[Stored records]
::::::::::
Interactions in context:
- Eicosapentaenoic Acid results in increased expression of and results in increased secretion of ADIPOQ protein (PMID 20814411)
- ALB protein binds to Eicosapentaenoic Acid (PMID 25451573)
- [ALB protein binds to Eicosapentaenoic Acid] inhibits the reaction [ALB protein results in increased reduction of Dithionitrobenzoic Acid] (PMID 25451573)
- [Eicosapentaenoic Acid co-treated with Docosahexaenoic Acids co-treated with Oleic Acid co-treated with Folic Acid co-treated with Vitamin B 6 co-treated with Vitamin E] results in decreased expression of APOB protein (PMID 17237316)
- [Cytarabine co-treated with [Fatty Acids, Omega-3 results in increased abundance of [Eicosapentaenoic Acid co-treated with Docosahexaenoic Acids]]] results in decreased expression of BCL2 mRNA (PMID 39613235)
- [Cytarabine co-treated with [[ferric ammonium citrate results in increased abundance of Iron] co-treated with [Fatty Acids, Omega-3 results in increased abundance of [Eicosapentaenoic Acid co-treated with Docosahexaenoic Acids]]]] results in decreased expression of BCL2 mRNA (PMID 39613235)
- [Fatty Acids, Omega-3 results in increased abundance of [Eicosapentaenoic Acid co-treated with Docosahexaenoic Acids]] which results in decreased expression of BCL2 mRNA (PMID 39613235)
- [[ferric ammonium citrate results in increased abundance of Iron] co-treated with [Fatty Acids, Omega-3 results in increased abundance of [Eicosapentaenoic Acid co-treated with Docosahexaenoic Acids]]] results in decreased expression of BCL2 mRNA (PMID 39613235)
- [Fish Oils results in increased abundance of Eicosapentaenoic Acid] which results in decreased expression of BIRC5 mRNA (PMID 28920465)
- [Fish Oils results in increased abundance of Eicosapentaenoic Acid] which results in decreased expression of BIRC5 protein (PMID 28920465)
- 4-amylcinnamoylanthranilic acid inhibits the reaction [Eicosapentaenoic Acid promotes the reaction [Cisplatin results in increased activity of CASP3 protein]] (PMID 35395232)
- [Eicosapentaenoic Acid co-treated with Butyrates] results in increased activity of CASP3 protein (PMID 19116882)
- Eicosapentaenoic Acid promotes the reaction [Cisplatin results in increased activity of CASP3 protein] (PMID 35395232)
- [Fish Oils results in increased abundance of Eicosapentaenoic Acid] which results in increased activity of CASP3 protein (PMID 28920465)
- 4-amylcinnamoylanthranilic acid inhibits the reaction [Eicosapentaenoic Acid promotes the reaction [Cisplatin results in increased activity of CASP8 protein]] (PMID 35395232)
- Eicosapentaenoic Acid promotes the reaction [Cisplatin results in increased activity of CASP8 protein] (PMID 35395232)
- 4-amylcinnamoylanthranilic acid inhibits the reaction [Eicosapentaenoic Acid promotes the reaction [Cisplatin results in increased activity of CASP9 protein]] (PMID 35395232)
- Eicosapentaenoic Acid promotes the reaction [Cisplatin results in increased activity of CASP9 protein] (PMID 35395232)
- bisphenol A diglycidyl ether inhibits the reaction [Eicosapentaenoic Acid inhibits the reaction [Lipopolysaccharides results in increased expression of CCL2 mRNA]] (PMID 15698426)
- Eicosapentaenoic Acid inhibits the reaction [Lipopolysaccharides results in increased expression of CCL2 mRNA] (PMID 15698426)
- Eicosapentaenoic Acid inhibits the reaction [Lipopolysaccharides results in increased expression of CCL2 protein] (PMID 15698426)
- Eicosapentaenoic Acid inhibits the reaction [Lipopolysaccharides results in increased expression of CD40 mRNA] (PMID 15684433)
- [Eicosapentaenoic Acid co-treated with Docosahexaenoic Acids co-treated with Oleic Acid co-treated with Folic Acid co-treated with Vitamin B 6 co-treated with Vitamin E] results in decreased expression of CRP protein (PMID 17237316)
- [Cytarabine co-treated with [Fatty Acids, Omega-3 results in increased abundance of [Eicosapentaenoic Acid co-treated with Docosahexaenoic Acids]]] results in increased expression of CXCL8 mRNA (PMID 39613235)
- [Cytarabine co-treated with [[ferric ammonium citrate results in increased abundance of Iron] co-treated with [Fatty Acids, Omega-3 results in increased abundance of [Eicosapentaenoic Acid co-treated with Docosahexaenoic Acids]]]] results in increased expression of CXCL8 mRNA (PMID 39613235)
- [Fatty Acids, Omega-3 results in increased abundance of [Eicosapentaenoic Acid co-treated with Docosahexaenoic Acids]] which results in increased expression of CXCL8 mRNA (PMID 39613235)
- [[ferric ammonium citrate results in increased abundance of Iron] co-treated with [Fatty Acids, Omega-3 results in increased abundance of [Eicosapentaenoic Acid co-treated with Docosahexaenoic Acids]]] results in increased expression of CXCL8 mRNA (PMID 39613235)
- CYP2C19 protein results in increased metabolism of [Eicosapentaenoic Acid co-treated with NADP] (PMID 16978661)
- CYP2C9 protein results in increased metabolism of [Eicosapentaenoic Acid co-treated with NADP] (PMID 16978661)
- Eicosapentaenoic Acid inhibits the reaction [DCD protein results in increased expression of PSMA2 mRNA] (PMID 15451026)
- Eicosapentaenoic Acid inhibits the reaction [DCD protein results in increased expression of PSMB5 mRNA] (PMID 15451026)
- [Eicosapentaenoic Acid analog co-treated with Docosahexaenoic Acids analog] promotes the reaction [2,2',4,4'-tetrabromodiphenyl ether results in increased expression of GCLC mRNA] (PMID 25659769)
- [astaxanthine co-treated with Eicosapentaenoic Acid] results in increased expression of GSTM2 mRNA (PMID 24157545)
- [astaxanthine co-treated with Eicosapentaenoic Acid] results in increased expression of HMOX1 mRNA (PMID 24157545)
- Eicosapentaenoic Acid inhibits the reaction [Lipopolysaccharides results in increased expression of IL12B mRNA] (PMID 15684433)
- alpha-pentyl-3-(2-quinolinylmethoxy)benzenemethanol inhibits the reaction [Eicosapentaenoic Acid inhibits the reaction [IL1B protein results in increased expression of PTGS2 protein]] (PMID 12573452)
- [Eicosapentaenoic Acid co-treated with Docosahexaenoic Acids co-treated with alpha-Linolenic Acid] results in increased expression of IL1B protein (PMID 16305726)
- Eicosapentaenoic Acid inhibits the reaction [IL1B protein results in increased expression of PTGS2 protein] (PMID 12573452)
- Masoprocol inhibits the reaction [Eicosapentaenoic Acid inhibits the reaction [IL1B protein results in increased expression of PTGS2 protein]] (PMID 12573452)
- [Eicosapentaenoic Acid co-treated with Docosahexaenoic Acids co-treated with alpha-Linolenic Acid] results in decreased expression of IL4 protein (PMID 16305726)
- [Polyphenols co-treated with Antioxidants co-treated with Eicosapentaenoic Acid co-treated with Docosahexaenoic Acids co-treated with Medroxyprogesterone Acetate co-treated with Celecoxib] results in decreased expression of IL6 (PMID 16702388)
- Eicosapentaenoic Acid results in decreased expression of and results in decreased secretion of and results in decreased activity of MMP10 protein (PMID 22285823)
- [astaxanthine co-treated with Eicosapentaenoic Acid] results in increased expression of NFE2L2 mRNA (PMID 24157545)
- [astaxanthine co-treated with Eicosapentaenoic Acid] results in increased expression of NQO1 mRNA (PMID 24157545)
- [Eicosapentaenoic Acid analog co-treated with Docosahexaenoic Acids analog] inhibits the reaction [2,2',4,4'-tetrabromodiphenyl ether results in decreased expression of NQO1 mRNA] (PMID 25659769)
- Eicosapentaenoic Acid binds to and results in increased activity of PPARA protein (PMID 10403814)
- bisphenol A diglycidyl ether inhibits the reaction [Eicosapentaenoic Acid results in increased activity of PPARG protein] (PMID 15698426)
- Eicosapentaenoic Acid inhibits the reaction [Lipopolysaccharides results in increased expression of PTGS2 mRNA] (PMID 15684433)
- bisphenol A diglycidyl ether inhibits the reaction [Eicosapentaenoic Acid inhibits the reaction [Lipopolysaccharides results in increased activity of RELA protein]] (PMID 15698426)
- Eicosapentaenoic Acid inhibits the reaction [Lipopolysaccharides results in increased activity of RELA protein] (PMID 15698426)
- Eicosapentaenoic Acid inhibits the reaction [Palmitic Acid results in decreased expression of SORT1 protein] (PMID 24986865)
- Eicosapentaenoic Acid inhibits the reaction [Lipopolysaccharides results in increased expression of TNF mRNA] (PMID 15684433)
- [Polyphenols co-treated with Antioxidants co-treated with Eicosapentaenoic Acid co-treated with Docosahexaenoic Acids co-treated with Medroxyprogesterone Acetate co-treated with Celecoxib] results in decreased expression of TNF (PMID 16702388)
- [Cytarabine co-treated with [Fatty Acids, Omega-3 results in increased abundance of [Eicosapentaenoic Acid co-treated with Docosahexaenoic Acids]]] results in increased expression of TP53 mRNA (PMID 39613235)
- [Cytarabine co-treated with [[ferric ammonium citrate results in increased abundance of Iron] co-treated with [Fatty Acids, Omega-3 results in increased abundance of [Eicosapentaenoic Acid co-treated with Docosahexaenoic Acids]]]] results in increased expression of TP53 mRNA (PMID 39613235)
- [Fatty Acids, Omega-3 results in increased abundance of [Eicosapentaenoic Acid co-treated with Docosahexaenoic Acids]] which results in increased expression of TP53 mRNA (PMID 39613235)
- [[ferric ammonium citrate results in increased abundance of Iron] co-treated with [Fatty Acids, Omega-3 results in increased abundance of [Eicosapentaenoic Acid co-treated with Docosahexaenoic Acids]]] results in increased expression of TP53 mRNA (PMID 39613235)
- [Fish Oils results in increased abundance of Eicosapentaenoic Acid] which results in increased expression of TP53 protein (PMID 28920465)
- 4-amylcinnamoylanthranilic acid inhibits the reaction [Eicosapentaenoic Acid promotes the reaction [Adenosine Diphosphate Ribose results in increased activity of TRPM2 protein]] (PMID 35395232)
- 4-amylcinnamoylanthranilic acid inhibits the reaction [Eicosapentaenoic Acid promotes the reaction [Cisplatin promotes the reaction [Adenosine Diphosphate Ribose results in increased activity of TRPM2 protein]]] (PMID 35395232)
- Eicosapentaenoic Acid promotes the reaction [Adenosine Diphosphate Ribose results in increased activity of TRPM2 protein] (PMID 35395232)
- Eicosapentaenoic Acid promotes the reaction [Cisplatin promotes the reaction [Adenosine Diphosphate Ribose results in increased activity of TRPM2 protein]] (PMID 35395232)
::::::::::
For each line of the data that has the word "tetrabromodiphenyl", report that line.

- [Eicosapentaenoic Acid analog co-treated with Docosahexaenoic Acids analog] promotes the reaction [2,2',4,4'-tetrabromodiphenyl ether results in increased expression of GCLC mRNA] (PMID 25659769)
- [Eicosapentaenoic Acid analog co-treated with Docosahexaenoic Acids analog] inhibits the reaction [2,2',4,4'-tetrabromodiphenyl ether results in decreased expression of NQO1 mRNA] (PMID 25659769)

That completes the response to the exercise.